Philadelphia Ceasefire, which receives no direct city funding, is among a growing number of gun-violence prevention programs trying to stem the bloodshed in a city on pace to set a record number of homicides for a second straight year, the Philadelphia Inquirer reports .City government’s antiviolence spending, like the gun crimes themselves, is surging, $208.5 million, up from $155 million the year before. Funding for the Police Department is up eight percent to nearly $800 million. City officials, public health professionals, law enforcers, policy makers, and community leaders all say they want to curb gun violence with programs and tactics that work. Is the city allocating taxpayer dollars in the most efficient way to slow the casualty count and help suffering communities? Are there evidence-informed solutions that have been shown to make a difference?

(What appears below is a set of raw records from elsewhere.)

L-asparagine biosynthesis in Panthera leo

Class: Amino-acid biosynthesis. Proteins placed by automatic annotation (unreviewed entries).

Sub-pathway: L-asparagine from L-aspartate (L-Gln route)
Step 1 of 1: asparagine synthase (glutamine-hydrolyzing) (EC 6.3.5.4). Genes: ASNS (A0A8C8XXX7)
  L-aspartate + L-glutamine + ATP + H2O = L-asparagine + L-glutamate + AMP + diphosphate + H(+) [RHEA:12228]
L-asparagine biosynthesis in Mangrovibacterium marinum

Class: Amino-acid biosynthesis. Proteins placed by automatic annotation (unreviewed entries).

Sub-pathway: L-asparagine from L-aspartate (ammonia route)
Step 1 of 1: aspartate--ammonia ligase (EC 6.3.1.1). Genes: asnA (C8N47_104149, A0A2T5C487)
  L-aspartate + NH4(+) + ATP = L-asparagine + AMP + diphosphate + H(+) [RHEA:11372]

Interviews with experts, community members, and city officials, and a review of antiviolence programs elsewhere, show that some city efforts have shown promise, but other key city programs, years later, still lack the required measures and goals to determine whether they are working. One ambitious violence-interruption program the city announced in 2020, Philadelphia READI, has yet to launch. Philadelphia Ceasefire, based at Temple University’s School of Medicine. It replicates the Cure Violence public health model, developed in Chicago and used in many cities in the U.S. and abroad, with different degrees of success. That model trains outreach workers and violence interrupters in conflict mediation. A 2017 Temple University study found that over two years, Philadelphia Ceasefire reduced shootings by 30 percent in its targeted zones in North Philadelphia. Despite its seeming success, the program did not get its $1.5 million partnership grant with the city and the U.S. Justice Department renewed after President Obama left office. City Controller Rebecca Rhynhart said that only 17 percent of city antviolence spending will be going to “intervention” programs, those that could have an immediate or short-term impact on stopping violence, such as deploying violence interrupters. “We fund intervention work at $6,000 per shooting while New York and L.A. fund it at $24,000 per shooting,” Rhynhart said. “There’s a lot of work that needs to be done.”